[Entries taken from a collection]
Organism: Aestuariispira insulae. Proteins placed by automatic annotation (unreviewed entries).

Sub-pathway: 5-aminolevulinate from L-glutamyl-tRNA(Glu)
Step 1 of 2: glutamyl-tRNA reductase (EC 1.2.1.70). Genes: hemA (DFP90_10881, A0A3D9HF15)
  (S)-4-amino-5-oxopentanoate + tRNA(Glu) + NADP(+) = L-glutamyl-tRNA(Glu) + NADPH + H(+) [RHEA:12344]

Sub-pathway: 5-aminolevulinate from glycine
Step 1 of 1: 5-aminolevulinate synthase (EC 2.3.1.37). Genes: DFP90_102416 (A0A3D9HSK1)
  succinyl-CoA + glycine + H(+) = 5-aminolevulinate + CO2 + CoA [RHEA:12921]

Sub-pathway: coproporphyrinogen-III from 5-aminolevulinate
Step 1 of 4: porphobilinogen synthase (EC 4.2.1.24). Genes: DFP90_101180 (A0A3D9HV75)
  2 5-aminolevulinate = porphobilinogen + 2 H2O + H(+) [RHEA:24064]
Step 2 of 4: hydroxymethylbilane synthase (EC 2.5.1.61). Genes: hemC (DFP90_108125, A0A3D9HGI3)
  4 porphobilinogen + H2O = hydroxymethylbilane + 4 NH4(+) [RHEA:13185]
Step 4 of 4: uroporphyrinogen decarboxylase (EC 4.1.1.37). Genes: hemE (DFP90_103165, A0A3D9HPN6)
  uroporphyrinogen III + 4 H(+) = coproporphyrinogen III + 4 CO2 [RHEA:19865]

Sub-pathway: protoporphyrinogen-IX from coproporphyrinogen-III (AdoMet route)
Step 1 of 1: coproporphyrinogen dehydrogenase (EC 1.3.98.3). Genes: DFP90_101830 (A0A3D9HX85)
  coproporphyrinogen III + 2 S-adenosyl-L-methionine = protoporphyrinogen IX + 2 5'-deoxyadenosine + 2 L-methionine + 2 CO2 [RHEA:15425]

Sub-pathway: protoporphyrin-IX from protoporphyrinogen-IX
Step 1 of 1. Genes: DFP90_103163 (A0A3D9HPD5)
  protoporphyrinogen IX + 3 A = protoporphyrin IX + 3 AH2 [RHEA:62000]

Pathway: protoporphyrin-IX biosynthesis (porphyrin-containing compound metabolism) in Aestuariispira insulae.
Protoporphyrin-IX biosynthesis in Mannheimia granulomatis

Class: Porphyrin-containing compound metabolism. Proteins placed by automatic annotation (unreviewed entries).

Sub-pathway: 5-aminolevulinate from L-glutamyl-tRNA(Glu)
Step 1 of 2: glutamyl-tRNA reductase (EC 1.2.1.70). Genes: hemA (AK33_00370, A0A011NEB0)
  (S)-4-amino-5-oxopentanoate + tRNA(Glu) + NADP(+) = L-glutamyl-tRNA(Glu) + NADPH + H(+) [RHEA:12344]

Sub-pathway: coproporphyrinogen-III from 5-aminolevulinate
Step 1 of 4: porphobilinogen synthase (EC 4.2.1.24). Genes: AK33_06410 (A0A011ND21)
  2 5-aminolevulinate = porphobilinogen + 2 H2O + H(+) [RHEA:24064]
Step 2 of 4: hydroxymethylbilane synthase (EC 2.5.1.61). Genes: hemC (AK33_01130, A0A011NES7)
  4 porphobilinogen + H2O = hydroxymethylbilane + 4 NH4(+) [RHEA:13185]
Step 3 of 4: uroporphyrinogen-III synthase (EC 4.2.1.75). Genes: AK33_01125 (A0A011MKN3)
  hydroxymethylbilane = uroporphyrinogen III + H2O [RHEA:18965]
Step 4 of 4: uroporphyrinogen decarboxylase (EC 4.1.1.37). Genes: hemE (AK33_02080, A0A011ML23)
  uroporphyrinogen III + 4 H(+) = coproporphyrinogen III + 4 CO2 [RHEA:19865]

Sub-pathway: protoporphyrinogen-IX from coproporphyrinogen-III (AdoMet route)
Step 1 of 1: coproporphyrinogen dehydrogenase (EC 1.3.98.3). Genes: AK33_09550 (A0A011MG94)
  coproporphyrinogen III + 2 S-adenosyl-L-methionine = protoporphyrinogen IX + 2 5'-deoxyadenosine + 2 L-methionine + 2 CO2 [RHEA:15425]

Sub-pathway: protoporphyrin-IX from protoporphyrinogen-IX
Step 1 of 1: protoporphyrinogen IX dehydrogenase (quinone) (EC 1.3.5.3). Genes: hemG (AK33_00195, A0A011P412)
  protoporphyrinogen IX + 3 a quinone = protoporphyrin IX + 3 a quinol [RHEA:65032]
  protoporphyrinogen IX + 3 a menaquinone = protoporphyrin IX + 3 a menaquinol [RHEA:27409]
  protoporphyrinogen IX + 3 a ubiquinone = protoporphyrin IX + 3 a ubiquinol [RHEA:63936]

● **Work instructions**:
Which lines above hold the string "protoporphyrinogen"? Please copy all of them.

● **Answer to the exercise**:
Sub-pathway: protoporphyrinogen-IX from coproporphyrinogen-III (AdoMet route)
  coproporphyrinogen III + 2 S-adenosyl-L-methionine = protoporphyrinogen IX + 2 5'-deoxyadenosine + 2 L-methionine + 2 CO2 [RHEA:15425]
Sub-pathway: protoporphyrin-IX from protoporphyrinogen-IX
  protoporphyrinogen IX + 3 A = protoporphyrin IX + 3 AH2 [RHEA:62000]
Sub-pathway: protoporphyrinogen-IX from coproporphyrinogen-III (AdoMet route)
  coproporphyrinogen III + 2 S-adenosyl-L-methionine = protoporphyrinogen IX + 2 5'-deoxyadenosine + 2 L-methionine + 2 CO2 [RHEA:15425]
Sub-pathway: protoporphyrin-IX from protoporphyrinogen-IX
Step 1 of 1: protoporphyrinogen IX dehydrogenase (quinone) (EC 1.3.5.3). Genes: hemG (AK33_00195, A0A011P412)
  protoporphyrinogen IX + 3 a quinone = protoporphyrin IX + 3 a quinol [RHEA:65032]
  protoporphyrinogen IX + 3 a menaquinone = protoporphyrin IX + 3 a menaquinol [RHEA:27409]
  protoporphyrinogen IX + 3 a ubiquinone = protoporphyrin IX + 3 a ubiquinol [RHEA:63936]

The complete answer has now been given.